About five months ago, I went through diversity training at Penske. Considering the company (particularly my division) is predominantly white males, older white males at that, I knew that this could be an interesting session.

The trainer started by writing the words "Black," "White," "Asian," "Hispanic," "Middle Eastern," and "European" on large white flip charts. She then instructed us to write, with black markers, the first negative thing that pops into our head when we think of that ethnicity. Yea...awkward.

The first guy I saw got straight up and wrote the word "LAZY" under the "black" column. He was about sixty years old; old enough to remember segregation, but apparently not old enough to understand slavery. He proceeded to scribe "right" under the white column, "the enemy" under the Asian column, "terrorist" under middle eastern (this was a common theme), "cowards" under Europeans, and to cap it off he had a twofer for the Hispanics with "illegal" and the old standby, "LAZY."

Can't blame the guy for following instructions.

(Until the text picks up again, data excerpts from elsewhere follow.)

reaction | equation | compartment | EC | gene rule | PMID
rxn05250_c0: FACOAL160(ISO) | ATP + CoA + fa6 => PPi + AMP + fa6coa | cytosol | 6.2.1.3 | I871_RS02885 and I871_RS00670 | -
rxn10219_c0: isohexadecanoyl-1-acylglycerol-3-phosphate O-acyltransferase | fa6coa + 1-isohexadecanoyl-sn-glycerol 3-phosphate => CoA + H+ + 1,2-diisohexadecanoyl-sn-glycerol 3-phosphate | cytosol | 2.3.1.51 | I871_RS00180 | -
rxn10225_c0: isohexadecanoyl-phosphatidate cytidylyltransferase | CTP + 1,2-diisohexadecanoyl-sn-glycerol 3-phosphate <=> PPi + H+ + CDP-1,2-diisohexadecanoylglycerol | cytosol | 2.7.7.41 | I871_RS00575 | -
rxn10264_c0: isohexadecanoyl-CDPdiacylglycerol:sn-glycerol-3-phosphate 3-phosphatidyltransferase | Glycerol-3-phosphate + CDP-1,2-diisohexadecanoylglycerol <=> CMP + Diisohexadecanoylphosphatidylglycerophosphate | cytosol | 2.7.8.5 | I871_RS03555 | -
rxn13783_c0: DNA replication | => DNA replication | cytosol | - | I871_RS02825 and I871_RS03505 and I871_RS00065 and I871_RS02125 and I871_RS02115 and I871_RS03785 and I871_RS01670 and I871_RS00170 and I871_RS04110 and I871_RS02120 and I871_RS00215 and I871_RS02110 and I871_RS00175 and I871_RS02265 and I871_RS02710 and I871_RS00550 | -
bio1_biomass: GramNegativeBiomass auto biomass | 35.5403 H2O + 40.1102 ATP + 0.00309647 NAD + 0.00309647 NADP + 0.00309647 CoA + 0.00309647 FAD + 0.00309647 Pyridoxal phosphate + 0.00309647 S-Adenosyl-L-methionine + 0.219088 L-Glutamate + 0.00309647 Heme + 0.00309647 Mn2+ + 0.50987 Glycine + 0.00309647 Zn2+ + 0.427934 L-Alanine + 0.135407 GTP + 0.285438 L-Lysine + 0.200831 L-Aspartate + 0.00309647 GSH + 0.00309647 Sulfate + 0.246697 L-Arginine + 0.0841036 CTP + 0.219088 L-Glutamine + 0.179456 L-Serine + 0.00309647 TPP + 0.00309647 Cu2+ + 0.127801 L-Methionine + 0.0908319 UTP + 0.00309647 Ca2+ + 0.0472019 L-Tryptophan + 0.154519 L-Phenylalanine + 0.120677 L-Tyrosine + 0.0761465 L-Cysteine + 0.00309647 Tetrahydrofolate + 0.00309647 Cl- + 0.375389 L-Leucine + 0.0228505 dATP + 0.00309647 Putrescine + 0.0792636 L-Histidine + 0.184355 L-Proline + 0.200831 L-Asparagine + 0.00309647 Co2+ + 0.352233 L-Valine + 0.211073 L-Threonine + 0.00309647 Calomide + 0.00309647 10-Formyltetrahydrofolate + 0.00309647 K+ + 0.00309647 Riboflavin + 0.00919789 dGTP + 0.00309647 Mg + 0.00309647 Spermidine + 0.241799 L-Isoleucine + 0.00309647 5-Methyltetrahydrofolate + 0.00919789 dCTP + 0.0228505 TTP + 0.00309647 Siroheme + 0.0250106 Bactoprenyl diphosphate + 0.00309647 Fe2+ + 0.00309647 fe3 + 0.00309647 ACP + 0.00309647 2-Demethylmenaquinone 8 + 0.0250106 core oligosaccharide lipid A + 0.00309647 Menaquinone 8 + 0.010648 phosphatidylethanolamine dioctadecanoyl + 0.010648 Phosphatidylglycerol dioctadecanoyl + 0.00309647 Ubiquinone-8 + 0.0250106 Peptidoglycan polymer (n subunits) + 0.010648 Diisoheptadecanoylphosphatidylethanolamine + 0.010648 Dianteisoheptadecanoylphosphatidylethanolamine + 0.010648 Diisoheptadecanoylphosphatidylglycerol + 0.010648 Dianteisoheptadecanoylphosphatidylglycerol + 0.010648 Stearoylcardiolipin (B. subtilis) + 0.010648 Isoheptadecanoylcardiolipin (B. subtilis) + 0.010648 Anteisoheptadecanoylcardiolipin (B. subtilis) + Protein biosynthesis + DNA replication + RNA transcription => 40 ADP + 39.9969 Phosphate + 0.484615 PPi + 40 H+ + 0.00309647 Dimethylbenzimidazole + 0.00309647 Cobinamide + Biomass + 0.00309647 apo-ACP + 0.0250106 Peptidoglycan polymer (n-1 subunits) | cytosol | - | - | -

The general outcome of this exercise was that older people have some pretty strong feelings about other races, and that younger people couldn't find a way to write anything negative, which explains why the word "disadvantaged" was written a multitude of times.

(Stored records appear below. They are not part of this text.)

One subsystem of AGORA2 Lactobacillus paracasei UCD174, a genome-scale metabolic model of Lactobacillus paracasei UCD174, version 2.01: 11 reactions and 10 genes.
Reactions are grouped by the subsystem they have in other AGORA2 strains.

- ATP + NAD+ -> ADP + H+ + NADP+ in the cytoplasm. NAD Kinase (EC 2.7.1.23), encoded by LCAUCD174_RS09915.
- dTTP + NAD+ -> dTDP + H+ + NADP+ in the cytoplasm. NAD kinase (dTTP) (EC 2.7.1.23), encoded by LCAUCD174_RS09915.
- ATP + H+ + NMN -> NAD+ + Diphosphate in the cytoplasm. nicotinamide-nucleotide adenylyltransferase (EC 2.7.7.1, 2.7.7.18), encoded by LCAUCD174_RS05875.
- ADP + H+ + NMN -> ATP + N-Ribosylnicotinamide in the cytoplasm. NMN phosphatase (EC 3.1.3.2), encoded by LCAUCD174_RS06540.
- phosphate + N-Ribosylnicotinamide <-> H+ + Nicotinamide + alpha-D-Ribose 1-phosphate in the cytoplasm. Purine-Nucleoside Phosphorylase (EC 2.4.2.-, 2.4.2.1), encoded by LCAUCD174_RS12435 or WP_003563103.1.
- H+ + Nicotinate + alpha-D-Ribose 1-phosphate <-> Nicotinate D-ribonucleoside + phosphate in the cytoplasm. nucleotide phosphatase (EC 2.4.2.1), encoded by LCAUCD174_RS12435 or WP_003563103.1.
- ATP + Deamino-NAD+ + Ammonium -> AMP + H+ + NAD+ + Diphosphate in the cytoplasm. NAD synthase (nh3) (EC 6.3.1.5, 6.3.5.1), encoded by 1051659.3.1973.peg.
- ATP + Deamino-NAD+ + L-glutamine + H2O -> AMP + L-glutamate + H+ + NAD+ + Diphosphate in the cytoplasm. NAD Synthase (Glutamine-Hydrolysing) (EC 6.3.5.1), encoded by WP_003594884.1.
- H+ + Nicotinate + 5-Phospho-alpha-D-ribose 1-diphosphate -> Nicotinate D-ribonucleotide + Diphosphate in the cytoplasm. NAPRTase (EC 2.4.2.11), encoded by WP_003660548.1 or LCAUCD174_RS05350.
- ATP + H+ + Nicotinate D-ribonucleotide -> Deamino-NAD+ + Diphosphate in the cytoplasm. Nicotinate-Nucleotide Adenylyltransferase (EC 2.7.7.1, 2.7.7.18), encoded by 1051659.3.1858_4.peg.
- 5,6-Dimethylbenzimidazole + Nicotinate D-ribonucleotide -> N1-(5-Phospho-alpha-D-ribosyl)-5,6-dimethylbenzimidazole + H+ + Nicotinate in the cytoplasm. Nicotinate-nucleotide dimethylbenzimidazole phosphoribosyltransferase (EC 2.4.2.21), no gene assigned.

Genes: LCAUCD174_RS09915, 1051659.3.1973.peg, WP_003594884.1, WP_003660548.1, LCAUCD174_RS05350, LCAUCD174_RS05875, LCAUCD174_RS06540, 1051659.3.1858_4.peg, LCAUCD174_RS12435, WP_003563103.1

Subsystem: NAD metabolism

I guess I don't see the point of this exercise. So you've established that everyone is a racist and a bigot; Congratulations...can we go home?

What came next was a series of absolutely precious diversity films. I can't really explain how awesome they were but they basically consisted of skits involving two white guys and one person who is "different." The two white guys proceed to make casual, but hilarious "racist" or "intensive" comments. My favorite involved a Jewish guy (apparently all Jews are Hasidic, have locks, long beards and wear yarmulkes), who is sitting at his desk working on a report. The token aloof white guys are looking at some sort of communique and mutter "these numbers are all wrong...just look at that expense...that's not kosher..." The Hasidic Jew just shakes his head.


But Penske really does need Diversity Training. I just wish it was more about the struggles some people face day in and day out rather than a bunch of absurd drills and movies. I really think the main target audience for this training should be our customers. Good lord have I heard racist comments in my years here. Here is a smattering of the choice bits:

1. I was on the counter one day and a customer came in for a truck. I proceeded to do the paperwork and have him sign all the documents but before we went outside he said, "now, I don't want a truck made by no damn Japs!" He was about 35 years old so I think the sting of Pearl Harbor had worn off, so I assumed his objection came from the insane, but common aphorism that if you are a true patriot, you will "buy American," especially automobiles. Toyotas and Hondas, safe, fuel efficient, aesthetically pleasing and moderately priced cars that are built in plants the the American South East, those just won't do.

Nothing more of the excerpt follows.